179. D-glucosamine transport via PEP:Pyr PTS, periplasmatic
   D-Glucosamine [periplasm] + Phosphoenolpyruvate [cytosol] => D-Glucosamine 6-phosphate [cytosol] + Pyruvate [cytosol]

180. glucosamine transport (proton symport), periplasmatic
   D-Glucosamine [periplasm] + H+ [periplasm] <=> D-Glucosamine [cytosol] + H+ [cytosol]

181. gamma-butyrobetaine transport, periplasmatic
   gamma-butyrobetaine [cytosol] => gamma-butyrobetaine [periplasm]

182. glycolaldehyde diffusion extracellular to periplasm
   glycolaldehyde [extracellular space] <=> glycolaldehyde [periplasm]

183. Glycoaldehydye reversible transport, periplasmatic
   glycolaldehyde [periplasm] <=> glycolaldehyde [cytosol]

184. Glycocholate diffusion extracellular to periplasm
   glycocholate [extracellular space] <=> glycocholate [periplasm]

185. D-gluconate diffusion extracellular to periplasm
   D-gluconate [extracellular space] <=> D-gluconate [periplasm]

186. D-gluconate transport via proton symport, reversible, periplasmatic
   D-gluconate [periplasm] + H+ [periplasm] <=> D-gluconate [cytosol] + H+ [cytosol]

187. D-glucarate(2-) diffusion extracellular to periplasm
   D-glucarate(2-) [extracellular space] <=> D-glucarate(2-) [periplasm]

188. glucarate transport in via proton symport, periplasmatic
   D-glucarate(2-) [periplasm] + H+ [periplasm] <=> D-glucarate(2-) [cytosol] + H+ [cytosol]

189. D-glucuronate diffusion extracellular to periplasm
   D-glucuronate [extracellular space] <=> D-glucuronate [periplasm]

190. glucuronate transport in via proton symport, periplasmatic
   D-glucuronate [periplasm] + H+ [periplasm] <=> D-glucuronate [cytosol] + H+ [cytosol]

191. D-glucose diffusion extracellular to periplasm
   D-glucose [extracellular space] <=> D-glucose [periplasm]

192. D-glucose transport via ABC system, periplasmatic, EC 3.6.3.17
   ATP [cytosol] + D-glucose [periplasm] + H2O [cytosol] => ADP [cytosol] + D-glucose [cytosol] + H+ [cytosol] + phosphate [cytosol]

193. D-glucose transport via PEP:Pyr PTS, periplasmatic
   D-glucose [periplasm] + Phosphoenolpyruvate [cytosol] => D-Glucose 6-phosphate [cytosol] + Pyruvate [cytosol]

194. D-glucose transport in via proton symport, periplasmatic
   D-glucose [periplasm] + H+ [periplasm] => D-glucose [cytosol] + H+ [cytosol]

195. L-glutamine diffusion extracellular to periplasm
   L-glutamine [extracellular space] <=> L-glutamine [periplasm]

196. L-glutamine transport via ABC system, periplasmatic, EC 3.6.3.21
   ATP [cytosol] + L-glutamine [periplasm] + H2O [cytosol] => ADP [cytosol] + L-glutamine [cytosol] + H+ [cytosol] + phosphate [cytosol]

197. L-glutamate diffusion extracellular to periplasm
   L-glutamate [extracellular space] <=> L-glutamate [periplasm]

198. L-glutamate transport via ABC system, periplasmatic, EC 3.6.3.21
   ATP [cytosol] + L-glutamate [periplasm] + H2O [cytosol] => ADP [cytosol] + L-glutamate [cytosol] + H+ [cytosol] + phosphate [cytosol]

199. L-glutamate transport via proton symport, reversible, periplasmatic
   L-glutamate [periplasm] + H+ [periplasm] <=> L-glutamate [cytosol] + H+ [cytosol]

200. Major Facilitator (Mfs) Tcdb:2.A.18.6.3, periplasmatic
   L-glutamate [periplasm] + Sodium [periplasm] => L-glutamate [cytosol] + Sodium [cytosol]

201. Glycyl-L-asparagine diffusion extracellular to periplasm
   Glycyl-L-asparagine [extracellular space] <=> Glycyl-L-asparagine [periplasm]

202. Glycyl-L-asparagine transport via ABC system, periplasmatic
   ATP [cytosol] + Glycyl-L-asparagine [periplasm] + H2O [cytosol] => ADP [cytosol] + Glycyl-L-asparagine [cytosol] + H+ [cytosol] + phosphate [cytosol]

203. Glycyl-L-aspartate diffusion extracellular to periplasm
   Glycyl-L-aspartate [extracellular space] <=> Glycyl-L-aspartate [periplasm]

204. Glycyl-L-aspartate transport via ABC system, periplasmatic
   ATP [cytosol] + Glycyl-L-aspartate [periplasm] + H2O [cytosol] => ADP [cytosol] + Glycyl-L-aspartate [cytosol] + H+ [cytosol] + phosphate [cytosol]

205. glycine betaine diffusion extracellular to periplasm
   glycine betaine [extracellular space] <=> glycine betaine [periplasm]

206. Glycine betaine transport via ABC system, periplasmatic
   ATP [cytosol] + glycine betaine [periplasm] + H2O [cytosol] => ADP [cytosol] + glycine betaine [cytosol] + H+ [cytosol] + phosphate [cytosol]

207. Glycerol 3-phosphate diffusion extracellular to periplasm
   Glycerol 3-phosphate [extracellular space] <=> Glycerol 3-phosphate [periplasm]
---+---
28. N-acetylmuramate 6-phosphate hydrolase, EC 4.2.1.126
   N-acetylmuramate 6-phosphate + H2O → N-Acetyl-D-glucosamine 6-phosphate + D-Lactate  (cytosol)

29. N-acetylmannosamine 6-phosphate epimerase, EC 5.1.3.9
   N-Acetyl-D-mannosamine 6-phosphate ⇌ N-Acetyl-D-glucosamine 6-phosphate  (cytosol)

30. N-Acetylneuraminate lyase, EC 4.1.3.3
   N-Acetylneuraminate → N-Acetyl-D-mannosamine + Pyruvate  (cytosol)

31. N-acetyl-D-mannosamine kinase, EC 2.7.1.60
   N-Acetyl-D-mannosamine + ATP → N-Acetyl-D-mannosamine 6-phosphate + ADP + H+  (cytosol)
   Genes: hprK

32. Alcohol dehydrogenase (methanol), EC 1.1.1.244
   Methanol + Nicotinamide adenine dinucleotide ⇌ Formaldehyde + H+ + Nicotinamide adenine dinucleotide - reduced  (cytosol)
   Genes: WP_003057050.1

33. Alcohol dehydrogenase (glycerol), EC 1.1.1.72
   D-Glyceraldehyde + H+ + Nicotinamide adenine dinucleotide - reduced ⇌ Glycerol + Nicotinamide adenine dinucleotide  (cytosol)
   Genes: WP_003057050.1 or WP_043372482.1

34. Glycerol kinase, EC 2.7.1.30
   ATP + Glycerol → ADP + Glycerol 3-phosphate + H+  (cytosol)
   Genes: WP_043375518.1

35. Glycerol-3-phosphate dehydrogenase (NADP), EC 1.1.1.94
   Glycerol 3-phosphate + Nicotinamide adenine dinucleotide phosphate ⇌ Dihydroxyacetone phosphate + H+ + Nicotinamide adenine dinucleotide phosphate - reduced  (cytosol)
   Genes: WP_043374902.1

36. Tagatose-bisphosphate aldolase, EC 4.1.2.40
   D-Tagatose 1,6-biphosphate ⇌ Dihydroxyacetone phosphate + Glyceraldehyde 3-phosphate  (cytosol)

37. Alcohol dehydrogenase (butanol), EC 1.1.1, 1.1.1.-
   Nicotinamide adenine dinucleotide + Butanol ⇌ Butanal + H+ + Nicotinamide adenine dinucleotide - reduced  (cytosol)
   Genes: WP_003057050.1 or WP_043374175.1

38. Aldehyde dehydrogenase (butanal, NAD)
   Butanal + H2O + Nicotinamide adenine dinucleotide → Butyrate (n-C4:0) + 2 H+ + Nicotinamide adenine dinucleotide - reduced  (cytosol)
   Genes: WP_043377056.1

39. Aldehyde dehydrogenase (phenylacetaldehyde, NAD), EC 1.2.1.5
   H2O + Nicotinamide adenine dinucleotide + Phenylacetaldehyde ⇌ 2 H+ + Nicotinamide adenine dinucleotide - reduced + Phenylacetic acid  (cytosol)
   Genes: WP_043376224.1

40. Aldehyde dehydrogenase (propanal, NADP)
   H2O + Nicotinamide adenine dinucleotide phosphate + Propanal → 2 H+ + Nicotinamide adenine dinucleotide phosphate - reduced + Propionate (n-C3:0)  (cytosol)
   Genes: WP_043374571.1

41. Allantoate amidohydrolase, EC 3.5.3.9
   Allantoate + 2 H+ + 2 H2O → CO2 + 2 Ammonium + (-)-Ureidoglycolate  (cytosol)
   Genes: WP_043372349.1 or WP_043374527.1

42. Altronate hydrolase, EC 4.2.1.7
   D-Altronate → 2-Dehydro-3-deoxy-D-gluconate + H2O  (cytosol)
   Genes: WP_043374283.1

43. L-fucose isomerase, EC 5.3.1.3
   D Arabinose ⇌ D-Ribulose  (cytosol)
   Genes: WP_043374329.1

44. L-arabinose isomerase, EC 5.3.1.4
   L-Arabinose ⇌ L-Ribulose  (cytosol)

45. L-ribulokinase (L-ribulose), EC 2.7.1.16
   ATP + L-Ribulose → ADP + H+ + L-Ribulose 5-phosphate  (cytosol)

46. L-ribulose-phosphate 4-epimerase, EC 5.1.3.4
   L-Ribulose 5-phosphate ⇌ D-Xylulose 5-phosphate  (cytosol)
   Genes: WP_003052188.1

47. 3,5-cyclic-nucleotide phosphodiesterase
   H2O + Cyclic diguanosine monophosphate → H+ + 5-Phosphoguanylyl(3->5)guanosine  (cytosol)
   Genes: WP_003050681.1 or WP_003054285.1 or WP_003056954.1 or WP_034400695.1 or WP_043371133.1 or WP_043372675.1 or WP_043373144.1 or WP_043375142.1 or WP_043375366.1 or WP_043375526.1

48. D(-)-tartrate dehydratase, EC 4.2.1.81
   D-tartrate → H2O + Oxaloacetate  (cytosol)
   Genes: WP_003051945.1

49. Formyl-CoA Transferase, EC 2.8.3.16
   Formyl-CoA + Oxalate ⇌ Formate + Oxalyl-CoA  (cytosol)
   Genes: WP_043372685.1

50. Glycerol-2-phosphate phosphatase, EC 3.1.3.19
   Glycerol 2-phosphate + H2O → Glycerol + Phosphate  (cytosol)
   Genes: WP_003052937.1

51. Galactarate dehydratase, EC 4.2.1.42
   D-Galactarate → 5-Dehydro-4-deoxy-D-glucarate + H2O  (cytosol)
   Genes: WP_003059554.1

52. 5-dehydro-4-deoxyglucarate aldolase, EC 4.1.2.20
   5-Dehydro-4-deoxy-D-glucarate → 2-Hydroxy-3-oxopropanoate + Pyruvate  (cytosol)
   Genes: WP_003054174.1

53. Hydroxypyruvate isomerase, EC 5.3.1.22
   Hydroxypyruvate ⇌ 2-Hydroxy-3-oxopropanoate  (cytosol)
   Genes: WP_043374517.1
---+---
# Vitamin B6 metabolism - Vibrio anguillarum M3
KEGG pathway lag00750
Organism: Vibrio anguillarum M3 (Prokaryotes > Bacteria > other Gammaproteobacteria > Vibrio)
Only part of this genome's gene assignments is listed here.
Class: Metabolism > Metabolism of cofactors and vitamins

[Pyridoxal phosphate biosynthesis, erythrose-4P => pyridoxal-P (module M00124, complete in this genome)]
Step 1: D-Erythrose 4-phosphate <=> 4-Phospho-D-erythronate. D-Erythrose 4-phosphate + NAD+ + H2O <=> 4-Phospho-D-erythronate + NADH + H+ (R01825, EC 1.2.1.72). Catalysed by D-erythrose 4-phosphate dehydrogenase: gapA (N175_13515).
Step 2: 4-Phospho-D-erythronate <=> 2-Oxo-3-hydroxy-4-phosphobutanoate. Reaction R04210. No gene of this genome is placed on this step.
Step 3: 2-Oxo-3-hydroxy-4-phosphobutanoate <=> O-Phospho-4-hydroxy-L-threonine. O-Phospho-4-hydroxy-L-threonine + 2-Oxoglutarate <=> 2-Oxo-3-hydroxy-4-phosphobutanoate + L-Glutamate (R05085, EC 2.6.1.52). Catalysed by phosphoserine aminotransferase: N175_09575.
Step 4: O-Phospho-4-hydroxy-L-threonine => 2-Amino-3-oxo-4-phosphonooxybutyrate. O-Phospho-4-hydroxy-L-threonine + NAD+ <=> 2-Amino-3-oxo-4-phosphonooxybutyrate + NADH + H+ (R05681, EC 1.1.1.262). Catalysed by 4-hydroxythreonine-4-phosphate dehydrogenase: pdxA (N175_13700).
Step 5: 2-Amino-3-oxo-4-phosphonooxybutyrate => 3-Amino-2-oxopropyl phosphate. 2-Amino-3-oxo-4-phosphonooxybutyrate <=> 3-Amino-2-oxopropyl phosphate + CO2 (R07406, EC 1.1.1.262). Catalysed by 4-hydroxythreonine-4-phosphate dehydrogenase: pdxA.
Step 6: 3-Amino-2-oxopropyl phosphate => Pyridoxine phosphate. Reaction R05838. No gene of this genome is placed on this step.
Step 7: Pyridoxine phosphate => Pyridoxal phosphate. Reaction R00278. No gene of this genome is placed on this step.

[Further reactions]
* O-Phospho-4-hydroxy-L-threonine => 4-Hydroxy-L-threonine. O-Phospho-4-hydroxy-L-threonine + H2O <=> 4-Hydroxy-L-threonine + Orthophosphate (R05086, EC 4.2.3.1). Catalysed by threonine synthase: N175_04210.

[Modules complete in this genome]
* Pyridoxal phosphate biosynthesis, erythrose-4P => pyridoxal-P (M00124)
---+---
▶ _EXERCISE BRIEF_: Print again the lines of the entries above that fall between the line holding "35. Glycerol-3-phosphate dehydrogenase" and the line holding "46. L-ribulose-phosphate 4-epimerase, EC", inclusive, exactly as they stand.

▶ _RESPONSE TO THE TASK_:
35. Glycerol-3-phosphate dehydrogenase (NADP), EC 1.1.1.94
   Glycerol 3-phosphate + Nicotinamide adenine dinucleotide phosphate ⇌ Dihydroxyacetone phosphate + H+ + Nicotinamide adenine dinucleotide phosphate - reduced  (cytosol)
   Genes: WP_043374902.1

36. Tagatose-bisphosphate aldolase, EC 4.1.2.40
   D-Tagatose 1,6-biphosphate ⇌ Dihydroxyacetone phosphate + Glyceraldehyde 3-phosphate  (cytosol)

37. Alcohol dehydrogenase (butanol), EC 1.1.1, 1.1.1.-
   Nicotinamide adenine dinucleotide + Butanol ⇌ Butanal + H+ + Nicotinamide adenine dinucleotide - reduced  (cytosol)
   Genes: WP_003057050.1 or WP_043374175.1

38. Aldehyde dehydrogenase (butanal, NAD)
   Butanal + H2O + Nicotinamide adenine dinucleotide → Butyrate (n-C4:0) + 2 H+ + Nicotinamide adenine dinucleotide - reduced  (cytosol)
   Genes: WP_043377056.1

39. Aldehyde dehydrogenase (phenylacetaldehyde, NAD), EC 1.2.1.5
   H2O + Nicotinamide adenine dinucleotide + Phenylacetaldehyde ⇌ 2 H+ + Nicotinamide adenine dinucleotide - reduced + Phenylacetic acid  (cytosol)
   Genes: WP_043376224.1

40. Aldehyde dehydrogenase (propanal, NADP)
   H2O + Nicotinamide adenine dinucleotide phosphate + Propanal → 2 H+ + Nicotinamide adenine dinucleotide phosphate - reduced + Propionate (n-C3:0)  (cytosol)
   Genes: WP_043374571.1

41. Allantoate amidohydrolase, EC 3.5.3.9
   Allantoate + 2 H+ + 2 H2O → CO2 + 2 Ammonium + (-)-Ureidoglycolate  (cytosol)
   Genes: WP_043372349.1 or WP_043374527.1

42. Altronate hydrolase, EC 4.2.1.7
   D-Altronate → 2-Dehydro-3-deoxy-D-gluconate + H2O  (cytosol)
   Genes: WP_043374283.1

43. L-fucose isomerase, EC 5.3.1.3
   D Arabinose ⇌ D-Ribulose  (cytosol)
   Genes: WP_043374329.1

44. L-arabinose isomerase, EC 5.3.1.4
   L-Arabinose ⇌ L-Ribulose  (cytosol)

45. L-ribulokinase (L-ribulose), EC 2.7.1.16
   ATP + L-Ribulose → ADP + H+ + L-Ribulose 5-phosphate  (cytosol)

46. L-ribulose-phosphate 4-epimerase, EC 5.1.3.4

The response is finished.